This is a fine, well-researched and elegantly written book--if you have the time and strength to read through its nearly 700 pages. It is packed with facts about the financial empire of the fascinating Reichmann family, from its humble origins in 18th century rural Hungary to its transformation into one of the 20th century’s wealthiest, most philanthropic Jewish families.

But not all the facts are especially interesting, and it takes Anthony Bianco almost 250 pages of “The Reichmanns: Family, Faith, Fortune, and the Empire of Olympia & York” to get to the Reichmanns’ arrival in Canada from Tangier in the 1950s and the birth of their construction firm, which grew into the biggest real estate company on Earth. Olympia & York’s charmed and frenetic progress toward an ultimate crescendo of collapse in 1992 becomes a gripping tale of huge talent, huge fortune (in both senses of the word) and even huger hubris.
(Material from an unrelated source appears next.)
Source: Rummagene, which extracts columns of genes from supplementary tables. Genes are given as human symbols even where the study used another organism, and not in the table's order.

Genes (6): FLT1 FLT4 KDR VEGFA VEGFB VEGFC
Column: pyu095.nxml--Gene
Caption: (ZT1), VEGFB (P=.007) peaking at night (ZT18), and VEGFC (P=.005) peaking at dawn (ZT23) (**Table 2a**)  Characterization of VEGF and VEGFR Expression in the Mouse BLA. (a) Comparison of cosinor analysis of the cyclic expression of vascular endothelial growth factor VEGFA, VEGFB, and VEGFC in basolateral amygdala (BLA) tissue (total of n = 52 for control and n = 26 for anhedonic mice). P values < .05 denote a statistically significant cosinor analysis fitted curve, indicating diurnally rhythmic gene expression. (b) Peak time, trough, and amplitude of VEGFs exhibiting diurnally rhythmic gene expression in the mouse BLA. 2aControlVEGFAVEGFBVEGFCVEGFR1VEGFR2VEGFR3

Paper: PMC4376549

Bianco explains that he needs to delve deeply into the Reichmann family’s past, in pre-World War I Hungary and Austria and then in Tangier, to illustrate their “abiding belief in themselves as a family of elect destiny.” By the end, something of this belief seems to have rubbed off on him too. He ends his saga, having recorded Paul Reichmann’s current bounce from corporate bankruptcy to mini-mogulhood, with the reverent prognosis that “the final chapter of the Book of Reichmann has not yet been written.”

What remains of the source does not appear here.